■ **DATASET EXTRACT**
*** Block opens ***

One subsystem of output (mishakula-group/BioEMMA_article), a genome-scale metabolic model of an organism or community that the file does not name: 7 reactions and 11 genes.

- H2O + NAD + Glycolaldehyde <=> 2 H+ + NADH + Glycolate in the cytosol. glycolaldehyde:NAD+ oxidoreductase (EC 1.2.1.21), encoded by GJPNBCKF_00715 or GJPNBCKF_02933 or GJPNBCKF_03039 or GJPNBCKF_03333 or GJPNBCKF_03409 or GJPNBCKF_03979 or GJPNBCKF_04011 or GJPNBCKF_04182.
- D-Arabinose <=> D-Ribulose in the cytosol. D-arabinose aldose-ketose-isomerase (EC 5.3.1.3), encoded by GJPNBCKF_00854.
- L-Fucose <=> L-Fuculose in the cytosol. L-fucose aldose-ketose-isomerase (EC 5.3.1.3), encoded by GJPNBCKF_00854.
- ATP + L-Fuculose => H+ + ADP + L-Fuculose1-phosphate in the cytosol. ATP:L-fuculose 1-phosphotransferase (EC 2.7.1.51), encoded by GJPNBCKF_03205.
- L-Fuculose1-phosphate <=> Glycerone-phosphate + L-Lactaldehyde in the cytosol. L-Fuculose-1-phosphate lactaldehyde-lyase (EC 4.1.2.17), encoded by GJPNBCKF_00789.
- H2O + NAD + L-Lactaldehyde => 2 H+ + NADH + L-Lactate in the cytosol. (S)-lactaldehyde:NAD+ oxidoreductase (EC 1.2.1.21), encoded by GJPNBCKF_00715 or GJPNBCKF_02933 or GJPNBCKF_03039 or GJPNBCKF_03333 or GJPNBCKF_03409 or GJPNBCKF_03979 or GJPNBCKF_04011 or GJPNBCKF_04182.
- D-Arabinose <=> alpha-D-Ribulose in the cytosol. D-arabinose aldose-ketose-isomerase (EC 5.3.1.3), encoded by GJPNBCKF_00854.

Subsystem: D-arabinose degradation I
Cholesterol metabolism in Enterococcus faecalis C19315WT
Subsystem of AGORA2 Enterococcus faecalis C19315WT, a genome-scale metabolic model of Enterococcus faecalis C19315WT, version 2.01. It holds 4 reactions and 5 genes.

- Dimethylallyl diphosphate + Isopentenyl diphosphate → Geranyl diphosphate + Diphosphate in the cytosol. Dimethylallyltranstransferase (EC 2.5.1.1), encoded by unknown gene and Q9C_RS08565 and unknown genes.
- Geranyl diphosphate + Isopentenyl diphosphate → Farnesyl diphosphate + Diphosphate in the cytosol. Geranyltranstransferase (EC 2.5.1.10), encoded by unknown genes and Q9C_RS08565 and unknown gene.
- Farnesyl diphosphate + Isopentenyl diphosphate → 2-trans,6-trans,10-trans-geranylgeranyl diphosphate(3-) + Diphosphate in the cytosol. Farnesyltranstransferase (EC 2.5.1.29), encoded by (Q9C_RS14080 or Q9C_RS19065) or Q9C_RS19060.
- Farnesyl diphosphate + Isopentenyl diphosphate → Diphosphate + trans,trans,cis-Geranylgeranyl diphosphate in the cytosol. Farnesyltranstransferase (Trans, Trans, Cis-Geranylgeranyl Diphosphate-Generating) (EC 2.5.1.-), encoded by Q9C_RS15570.
One subsystem of Path2Models BMID000000142743, a genome-scale metabolic model of Clostridium botulinum (strain 230613 / Type F): 20 reactions and 32 genes.
The model assigns no subsystems; reactions are grouped by the KEGG pathway of their KEGG reaction. Arrows are two-way because the pipeline did not curate directions.

1. D-fructose-1,6-bisphosphate D-glyceraldehyde-3-phosphate-lyase (glycerone-phosphate-forming), EC 4.1.2.13
   D-fructofuranose 1,6-bisphosphate(4-) <=> D-glyceraldehyde 3-phosphate + glycerone phosphate  (intracellular)
   Genes: CBF_0226

2. ATP:glycerone phosphotransferase, EC 2.7.1.29
   H(+) + ADP + glycerone phosphate <=> ATP + glycerone  (intracellular)
   Genes: CBF_1031

3. ATP:D-fructose-6-phosphate 1-phosphotransferase, EC 2.7.1.11
   H(+) + D-fructofuranose 1,6-bisphosphate(4-) + ADP <=> ATP + beta-D-fructofuranose 6-phosphate(2-)  (intracellular)
   Genes: CBF_2045 or CBF_3540 or CBF_0564

4. D-Fructose-1,6-bisphosphate 1-phosphohydrolase, EC 3.1.3.11
   H2O + D-fructofuranose 1,6-bisphosphate(4-) <=> beta-D-fructofuranose 6-phosphate(2-) + phosphate  (intracellular)
   Genes: CBF_0564 or CBF_2045 or CBF_3540

5. 3-Phospho-D-glycerate:NAD+ 2-oxidoreductase, EC 1.1.1.95
   H(+) + NADH(2-) + 3-phospho-hydroxypyruvate <=> 3-phospho-D-glycerate + NAD(+)  (intracellular)
   Genes: CBF_1185

6. 2-Phospho-D-glycerate 2,3-phosphomutase, EC 5.4.2.1, 5.4.2.4
   3-phospho-D-glycerate <=> 2-phospho-D-glycerate  (intracellular)
   Genes: CBF_0262

7. 2-phospho-D-glycerate hydro-lyase (phosphoenolpyruvate-forming), EC 4.2.1.11
   H2O + phosphoenolpyruvate <=> 2-phospho-D-glycerate  (intracellular)
   Genes: CBF_0263

8. acetyl-CoA:phosphate acetyltransferase, EC 2.3.1.8
   CoA + acetyl phosphate(2-) <=> acetyl-CoA(4-) + phosphate  (intracellular)
   Genes: CBF_2134 or CBF_2508

9. pyruvate:ferredoxin 2-oxidoreductase (CoA-acetylating), EC 1.2.7.-, 1.2.7.1
   H(+) + CO(2) + reduced ferredoxin + acetyl-CoA(4-) <=> CoA + oxidized ferredoxin + pyruvate  (intracellular)
   Genes: CBF_1249 or CBF_2802 or CBF_0736 or CBF_1689 or CBF_1690 or CBF_1692 or CBF_1693 or CBF_2145 or CBF_3314 or CBF_3346

10. carbon-monoxide,water:ferredoxin oxidoreductase, EC 1.2.7.4
   CO(2) + reduced ferredoxin <=> oxidized ferredoxin + H2O + carbon monoxide(1+)  (intracellular)
   Genes: CBF_0301 or CBF_1346 or CBF_1402 or CBF_1403 or CBF_2255

11. carbon monoxide dehydrogenase/acetyl-CoA synthase (CODH/ACS), EC 1.2.7.4, 1.2.99.2, 2.1.1.245, 2.3.1.-, 2.3.1.169
   H(+) + acetyl-CoA(4-) + 5,6,7,8-tetrahydromethanopterin(3-) <=> CoA + 5-methyl-5,6,7,8-tetrahydromethanopterin + carbon monoxide(1+)  (intracellular)
   Genes: CBF_0301 or CBF_1346 or CBF_1402 or CBF_1403 or CBF_2255

12. ATP:pyruvate,water phosphotransferase, EC 2.7.9.2
   H2O + pyruvate + ATP <=> 2 H(+) + AMP + phosphoenolpyruvate + phosphate  (intracellular)
   Genes: CBF_2637 or CBF_3539

13. ATP:acetate phosphotransferase, EC 2.7.2.1, 2.7.2.15
   acetyl phosphate(2-) + ADP <=> acetate + ATP  (intracellular)
   Genes: CBF_2507

14. (R)-2-phospho-3-sulfolactate phosphohydrolase, EC 3.1.3.71
   (2R)-2-O-phosphonato-3-sulfonatolactate(4-) + H2O <=> (R)-3-sulfolactate + phosphate  (intracellular)
   Genes: CBF_3741

15. 5,10-Methylenetetrahydrofolate:glycine hydroxymethyltransferase, EC 2.1.2.1
   (6R)-5,10-methylenetetrahydrofolate + H2O + glycine <=> L-serine + (6S)-5,6,7,8-tetrahydrofolate  (intracellular)
   Genes: CBF_2650 or CBF_0732

16. 5,10-methylenetetrahydromethanopterin:glycine hydroxymethyltransferase, EC 2.1.2.-, 2.1.2.1
   H2O + glycine + 5,10-methylenetetrahydromethanopterin(3-) <=> L-serine + 5,6,7,8-tetrahydromethanopterin(3-)  (intracellular)
   Genes: CBF_2650

17. L-Serine:glyoxylate aminotransferase, EC 2.6.1.45
   L-serine + glyoxylate <=> glycine + 3-hydroxypyruvate  (intracellular)
   Genes: CBF_2650

18. Trimethylamine methyltransferase, EC 2.1.1.247, 2.1.1.250
   methyl-CoM(1-) + dimethylaminium <=> trimethylamine + coenzyme M  (intracellular)
   Genes: CBF_1558

19. monomethylamine:5-hydroxybenzimidazolylcobamide Co-methyltransferase, EC 2.1.1.247, 2.1.1.248
   NH4(+) + methyl-CoM(1-) <=> methylammonium + coenzyme M  (intracellular)
   Genes: CBF_1558

20. dimethylamine:5-hydroxybenzimidazolylcobamide Co-methyltransferase, EC 2.1.1.247, 2.1.1.249
   coenzyme M + dimethylaminium <=> methylammonium + methyl-CoM(1-)  (intracellular)
   Genes: CBF_1558

Genes: CBF_0226, CBF_0263, CBF_0262, CBF_2045, CBF_3540, CBF_0564, CBF_1185, CBF_2650, CBF_0732, CBF_2134, CBF_2508, CBF_2507, CBF_1031, CBF_2637, CBF_3539, CBF_0301, CBF_1346, CBF_1402, CBF_1403, CBF_2255, CBF_3741, CBF_1558, CBF_1249, CBF_2802, CBF_0736, CBF_1689, CBF_1690, CBF_1692, CBF_1693, CBF_2145, CBF_3314, CBF_3346

Subsystem: Methane metabolism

*** Block closes ***

Would you please reproduce the records above exactly, only from their first line through the line holding "- H2O + NAD + Glycolaldehyde", with both ends included?

One subsystem of output (mishakula-group/BioEMMA_article), a genome-scale metabolic model of an organism or community that the file does not name: 7 reactions and 11 genes.

- H2O + NAD + Glycolaldehyde <=> 2 H+ + NADH + Glycolate in the cytosol. glycolaldehyde:NAD+ oxidoreductase (EC 1.2.1.21), encoded by GJPNBCKF_00715 or GJPNBCKF_02933 or GJPNBCKF_03039 or GJPNBCKF_03333 or GJPNBCKF_03409 or GJPNBCKF_03979 or GJPNBCKF_04011 or GJPNBCKF_04182.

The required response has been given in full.